▶ **RECORDS TO USE**
AGORA2 Escherichia coli O91: Cell wall biosynthesis
Organism: Escherichia coli O91
37 reactions and 23 genes.

1. Ethanolamine ammonia-lyase (ETHAAL), EC 4.3.1.7
   Ethanolamine -> Acetaldehyde + Ammonium  (cytosol)
   Genes: I120_RS0100645 or I120_RS0100650

2. glucosamine-1-phosphate N-acetyltransferase (G1PACT), EC 2.3.1.157
   Acetyl-CoA + D-Glucosamine 1-phosphate -> N-Acetyl-D-glucosamine 1-phosphate + CoA + H+  (cytosol)
   Genes: 1055539.4.2418_5_4.peg

3. glutamine synthetase (uaaAgld) (GLNSP1), EC 6.3.1.2
   ATP + Ammonium + Undecaprenyl-diphospho-N-acetylmuramoyl-(N-acetylglucosamine)-L-alanyl-D-glutamyl-L-lysyl-D-alanyl-D-alanine -> ADP + H+ + phosphate + Undecaprenyl-diphospho-N-acetylmuramoyl-(N-acetylglucosamine)-L-alanyl-D-glutaminyl-L-lysyl-D-alanyl-D-alanine  (cytosol)
   Genes: I120_RS0118720

4. 3-hydroxybutyryl-CoA dehydrogenase (HBCD), EC 1.1.1.157
   3-hydroxyadipyl-CoA + NAD+ -> 2 H+ + NADH + 3-Oxoadipyl-CoA  (cytosol)

5. Hexadecanoyl(palmitoyl)-glycerol-3-phosphate O-acyltransferase (HDG3PACT)
   Glycerol 3-phosphate + fa6coa,Iso-C16:0 CoA Isohexadecanoyl-CoA <-> 1-hexadecanoyl-sn-glycerol 3-phosphate + CoA  (cytosol)
   Genes: I120_RS0111355 or (I120_RS0109215 and I120_RS0117190)

6. phosphoglucosamine mutase (PGAMT), EC 5.4.2.10
   D-Glucosamine 1-phosphate <-> D-Glucosamine 6-phosphate  (cytosol)
   Genes: 1055539.4.3278_3.peg

7. Stearoyl-glycerol-3-phosphate O-acyltransferase (SGAT)
   Glycerol 3-phosphate + Stearoyl-CoA (n-C18:0CoA) -> 1-octadecanoyl-sn-glycerol 3-phosphate + CoA  (cytosol)
   Genes: I120_RS0111355 or (I120_RS0109215 and I120_RS0117190)

8. Tetradecanoyl-CoA(myristoyl)-glycerol-3-phosphate O-acyltransferase (TDG3PACT)
   Glycerol 3-phosphate + Tetradecanoyl-CoA (n-C14:0CoA) <-> 1-tetradecanoyl-sn-glycerol 3-phosphate + CoA  (cytosol)
   Genes: I120_RS0111355 or (I120_RS0109215 and I120_RS0117190)

9. dTDP-4-amino-4,6-dideoxy-D-glucose transaminase (TDPAGTA), EC 2.6.1.59
   dTDP-4-dehydro-6-deoxy-alpha-D-glucose(2-) + L-glutamate -> 2-Oxoglutarate + dTDP-4-amino-4,6-dideoxy-D-galactose  (cytosol)
   Genes: I120_RS0117965

10. dTDP-4-amino-4,6-dideoxy-D-glucose acetyltransferase (TDPADGAT), EC 2.3.1.210
   Acetyl-CoA + dTDP-4-amino-4,6-dideoxy-D-galactose -> CoA + dTDP-4-acetamido-4,6-dideoxy-D-galactose + H+  (cytosol)
   Genes: I120_RS0117960

11. DTDP-4-Dehydrorhamnose 3, 5-Epimerase (TDPDRE), EC 5.1.3.13
   dTDP-4-dehydro-6-deoxy-alpha-D-glucose(2-) -> dTDP-4-dehydro-6-deoxy-L-mannose(2-)  (cytosol)

12. myristoyl-lipoteichoic acid synthesis (n=24), linked, N-acetylglucosamine substituted (TECA5S140), EC 2.7.8.-
   Myristoyllipoteichoic acid (n=24), linked, unsubstituted + 24 UDP-N-acetyl-alpha-D-glucosamine(2-) <-> 24 H+ + Myristoyllipoteichoic acid (n=24), linked, N-acetyl-D-glucosamine + 24 UDP  (cytosol)
   Genes: I120_RS0117930

13. palmitoyl-lipoteichoic acid synthesis (n=24), linked, N-acetylglucosamine substituted (TECA5S160), EC 2.7.8.-
   Palmitoyllipoteichoic acid (n=24), linked, unsubstituted + 24 UDP-N-acetyl-alpha-D-glucosamine(2-) <-> 24 H+ + Palmitoyllipoteichoic acid (n=24), linked, N-acetyl-D-glucosamine + 24 UDP  (cytosol)
   Genes: I120_RS0117930

14. stearoyl-lipoteichoic acid synthesis (n=24), linked, N-acetylglucosamine substituted (TECA5S180), EC 2.7.8.-
   Stearoyllipoteichoic acid (n=24), linked, unsubstituted + 24 UDP-N-acetyl-alpha-D-glucosamine(2-) <-> 24 H+ + Stearoyllipoteichoic acid (n=24), linked, N-acetyl-D-glucosamine + 24 UDP  (cytosol)
   Genes: I120_RS0117930

15. anteisopentadecanoyl-lipoteichoic acid synthesis (n=24), linked, N-acetylglucosamine substituted (TECA5SAI15), EC 2.7.8.-
   Anteisopentadecanoyllipoteichoic acid (n=24), linked, unsubstituted + 24 UDP-N-acetyl-alpha-D-glucosamine(2-) <-> Anteisopentadecanoyllipoteichoic acid (n=24), linked, N-acetyl-D-glucosamine + 24 H+ + 24 UDP  (cytosol)
   Genes: I120_RS0117930

16. anteisoheptadecanoyl-lipoteichoic acid synthesis (n=24), linked, N-acetylglucosamine substituted (TECA5SAI17), EC 2.7.8.-
   Anteisoheptadecanoyllipoteichoic acid (n=24), linked, unsubstituted + 24 UDP-N-acetyl-alpha-D-glucosamine(2-) <-> Anteisoheptadecanoyllipoteichoic acid (n=24), linked, N-acetyl-D-glucosamine + 24 H+ + 24 UDP  (cytosol)
   Genes: I120_RS0117930

17. isotetradecanoyl-lipoteichoic acid synthesis (n=24), linked, N-acetylglucosamine substituted (TECA5SI14), EC 2.7.8.-
   Isotetradecanoyllipoteichoic acid (n=24), linked, unsubstituted + 24 UDP-N-acetyl-alpha-D-glucosamine(2-) <-> 24 H+ + Isotetradecanoyllipoteichoic acid (n=24), linked, N-acetyl-D-glucosamine + 24 UDP  (cytosol)
   Genes: I120_RS0117930

18. isopentadecanoyl-lipoteichoic acid synthesis (n=24), linked, N-acetylglucosamine substituted (TECA5SI15), EC 2.7.8.-
   Isopentadecanoyllipoteichoic acid (n=24), linked, unsubstituted + 24 UDP-N-acetyl-alpha-D-glucosamine(2-) <-> 24 H+ + Isopentadecanoyllipoteichoic acid (n=24), linked, N-acetyl-D-glucosamine + 24 UDP  (cytosol)
   Genes: I120_RS0117930

19. isohexadecanoyl-lipoteichoic acid synthesis (n=24), linked, N-acetylglucosamine substituted (TECA5SI16), EC 2.7.8.-
   Isohexadecanoyllipoteichoic acid (n=24), linked, unsubstituted + 24 UDP-N-acetyl-alpha-D-glucosamine(2-) <-> 24 H+ + Isohexadecanoyllipoteichoic acid (n=24), linked, N-acetyl-D-glucosamine + 24 UDP  (cytosol)
   Genes: I120_RS0117930

20. isoheptadecanoyl-lipoteichoic acid synthesis (n=24), linked, N-acetylglucosamine substituted (TECA5SI17), EC 2.7.8.-
   Isoheptadecanoyllipoteichoic acid (n=24), linked, unsubstituted + 24 UDP-N-acetyl-alpha-D-glucosamine(2-) <-> 24 H+ + Isoheptadecanoyllipoteichoic acid (n=24), linked, N-acetyl-D-glucosamine + 24 UDP  (cytosol)
   Genes: I120_RS0117930

21. teichuronic acid n=45 unlinked GalNAc-GlcA repeated (TEICH45)
   45 UDP-N-acetyl-D-galactosamine(2-) + 45 UDP-D-glucuronate <-> 45 H+ + teichuronic acid (GlcA + GalNac, 45 repeating unit) + 45 UDP + 45 UMP  (cytosol)
   Genes: I120_RS0118410 and unknown genes

22. UDP-N-acetylenolpyruvoylglucosamine reductase (UAPGR), EC 1.1.1.158
   H+ + NADPH + UDP-N-acetyl-3-O-(1-carboxyvinyl)-D-glucosamine -> NADP+ + UDP-N-acetylmuramate  (cytosol)
   Genes: I120_RS0125410

23. UDP-N-acetylmuramoyl-L-alanine synthetase (UAMAS), EC 6.3.2.8
   L-alanine + ATP + UDP-N-acetylmuramate -> ADP + H+ + phosphate + UDP-N-acetylmuramoyl-L-alanine  (cytosol)
   Genes: I120_RS0107205

24. UDP-N-acetylmuramoyl-L-alanyl-D-glutamate synthetase (UAMAGS), EC 6.3.2.9
   ATP + D-Glutamate + UDP-N-acetylmuramoyl-L-alanine -> ADP + H+ + phosphate + UDP-N-acetylmuramoyl-L-alanyl-D-glutamate  (cytosol)
   Genes: I120_RS0107220

25. UDP-N-acetylmuramoyl-L-alanyl-D-glutamyl-meso-2,6-diaminopimelate synthetase (UAAGDS), EC 6.3.2.13
   meso-2,6-Diaminoheptanedioate + ATP + UDP-N-acetylmuramoyl-L-alanyl-D-glutamate -> ADP + H+ + phosphate + UDP-N-acetylmuramoyl-L-alanyl-D-gamma-glutamyl-meso-2,6-diaminopimelate  (cytosol)
   Genes: I120_RS0107235

26. UDP-N-acetylmuramoyl-L-alanyl-D-glutamyl-meso-2,6-diaminopimeloyl-D-alanyl-D-alanine synthetase (UGMDDS), EC 6.3.2.15
   D-Alanyl-D-alanine + ATP + UDP-N-acetylmuramoyl-L-alanyl-D-gamma-glutamyl-meso-2,6-diaminopimelate -> ADP + H+ + phosphate + UDP-N-acetylmuramoyl-L-alanyl-D-glutamyl-meso-2,6-diaminopimeloyl-D-alanyl-D-alanine  (cytosol)

27. phospho-N-acetylmuramoyl-pentapeptide-transferase (meso-2,6-diaminopimelate) (PAPPT3), EC 2.7.8.13
   Undecaprenyl phosphate + UDP-N-acetylmuramoyl-L-alanyl-D-glutamyl-meso-2,6-diaminopimeloyl-D-alanyl-D-alanine -> Undecaprenyl-diphospho-N-acetylmuramoyl-L-alanyl-D-glutamyl-meso-2,6-diaminopimeloyl-D-alanyl-D-alanine + UMP  (cytosol)
   Genes: I120_RS0107225

28. UDP-N-acetylglucosamine-N-acetylmuramyl-(pentapeptide)pyrophosphoryl-undecaprenol N-acetylglucosamine transferase (UAGPT3), EC 2.4.1.227
   UDP-N-acetyl-alpha-D-glucosamine(2-) + Undecaprenyl-diphospho-N-acetylmuramoyl-L-alanyl-D-glutamyl-meso-2,6-diaminopimeloyl-D-alanyl-D-alanine -> H+ + Undecaprenyl-diphospho-N-acetylmuramoyl-(N-acetylglucosamine)-L-ala-D-glu-meso-2,6-diaminopimeloyl-D-ala-D-ala + UDP  (cytosol)
   Genes: I120_RS0107210

29. glutamine synthetase (uaagmda) (GLNSP3), EC 6.3.1.2
   ATP + Ammonium + Undecaprenyl-diphospho-N-acetylmuramoyl-(N-acetylglucosamine)-L-ala-D-glu-meso-2,6-diaminopimeloyl-D-ala-D-ala -> ADP + H+ + phosphate + Undecaprenyl-diphospho-N-acetylmuramoyl-(N-acetylglucosamine)-L-alanyl-D-glutaminyl-meso-2,6-diaminopimeloyl-D-alanyl-D-alanine  (cytosol)
   Genes: I120_RS0118720

30. Peptidoglycan subunit synthesis (PEPGLY)
   Peptidoglycan polymer (n-1 subunits) + H+ + Undecaprenyl-diphospho-N-acetylmuramoyl-(N-acetylglucosamine)-L-ala-D-glu-meso-2,6-diaminopimeloyl-D-ala-D-ala -> Peptidoglycan polymer (n subunits) + CO2 + Undecaprenyl diphosphate  (cytosol)
   Genes: I120_RS0106885 or I120_RS0107980

31. undecaprenyl-diphosphatase (UDCPDP), EC 3.6.1.27
   H2O + Undecaprenyl diphosphate -> H+ + phosphate + Undecaprenyl phosphate  (cytosol)
   Genes: I120_RS0109205

32. UDP-N-acetylglucosamine:undecaprenylphosphate N-acetylglucosamine -1-phosphate transferase (ACGAMT), EC 2.7.8.33
   UDP-N-acetyl-alpha-D-glucosamine(2-) + Undecaprenyl phosphate -> UMP + Undecaprenyl diphospho N-acetyl-glucosamine  (cytosol)
   Genes: I120_RS0117930

33. phospho-N-acetylmuramoyl-pentapeptide-transferase (gamma-glutamate) (PAPPT2), EC 2.7.8.13
   UDP-N-acetylmuramoyl-L-alanyl-gamma-D-glutamyl-L-lysyl-D-alanyl-D-alanine + Undecaprenyl phosphate -> Undecaprenyl-diphospho-N-acetylmuramoyl-L-alanyl-gamma-D-glutamyl-L-lysyl-D-alanyl-D-alanine + UMP  (cytosol)
   Genes: I120_RS0107225

34. UDP-N-acetylglucosamine-N-acetylmuramyl-(pentapeptide)pyrophosphoryl-undecaprenol N-acetylglucosamine transferase (UAGPT2), EC 2.4.1.227
   Undecaprenyl-diphospho-N-acetylmuramoyl-L-alanyl-gamma-D-glutamyl-L-lysyl-D-alanyl-D-alanine + UDP-N-acetyl-alpha-D-glucosamine(2-) -> H+ + Undecaprenyl-diphospho-N-acetylmuramoyl-(N-acetylglucosamine)-L-alanyl-gamma-D-glutamyl-L-lysyl-D-alanyl-D-alanine + UDP  (cytosol)
   Genes: I120_RS0107210

35. glutamine synthetase (uaaGgla) (GLNSP2), EC 6.3.1.2
   ATP + Ammonium + Undecaprenyl-diphospho-N-acetylmuramoyl-(N-acetylglucosamine)-L-alanyl-gamma-D-glutamyl-L-lysyl-D-alanyl-D-alanine -> ADP + H+ + phosphate + Undecaprenyl-diphospho-N-acetylmuramoyl-(N-acetylglucosamine)-L-alanyl-D-isoglutaminyl-L-lysyl-D-alanyl-D-alanine  (cytosol)
   Genes: I120_RS0118720

36. Undecaprenyl diphosphate synthase (UDCPDPS), EC 2.5.1.31
   Farnesyl diphosphate + 8 Isopentenyl diphosphate -> 8 Diphosphate + Undecaprenyl diphosphate  (cytosol)
   Genes: I120_RS0106770

37. URFGTT, EC 2.1.1.-
   2-Octaprenyl-6-methoxy-1,4-benzoquinone + S-Adenosyl-L-methionine -> 2-Octaprenyl-3-methyl-6-methoxy-1,4-benzoquinone + S-Adenosyl-L-homocysteine + H+  (cytosol)
   Genes: 1055539.4.3586_13.peg

Genes: I120_RS0117930, I120_RS0100645, I120_RS0100650, 1055539.4.2418_5_4.peg, I120_RS0118720, I120_RS0111355, I120_RS0109215, I120_RS0117190, I120_RS0107225, I120_RS0106885, I120_RS0107980, 1055539.4.3278_3.peg, I120_RS0117960, I120_RS0117965, I120_RS0118410, I120_RS0107235, I120_RS0107210, I120_RS0107220, I120_RS0107205, I120_RS0125410, I120_RS0109205, I120_RS0106770, 1055539.4.3586_13.peg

▶ **PROBLEM TO WORK ON**
Above are the records; please copy exactly their first line and each line after it through the line containing "3. glutamine synthetase", and no line after that.

▶ **EXERCISE ANSWER**
AGORA2 Escherichia coli O91: Cell wall biosynthesis
Organism: Escherichia coli O91
37 reactions and 23 genes.

1. Ethanolamine ammonia-lyase (ETHAAL), EC 4.3.1.7
   Ethanolamine -> Acetaldehyde + Ammonium  (cytosol)
   Genes: I120_RS0100645 or I120_RS0100650

2. glucosamine-1-phosphate N-acetyltransferase (G1PACT), EC 2.3.1.157
   Acetyl-CoA + D-Glucosamine 1-phosphate -> N-Acetyl-D-glucosamine 1-phosphate + CoA + H+  (cytosol)
   Genes: 1055539.4.2418_5_4.peg

3. glutamine synthetase (uaaAgld) (GLNSP1), EC 6.3.1.2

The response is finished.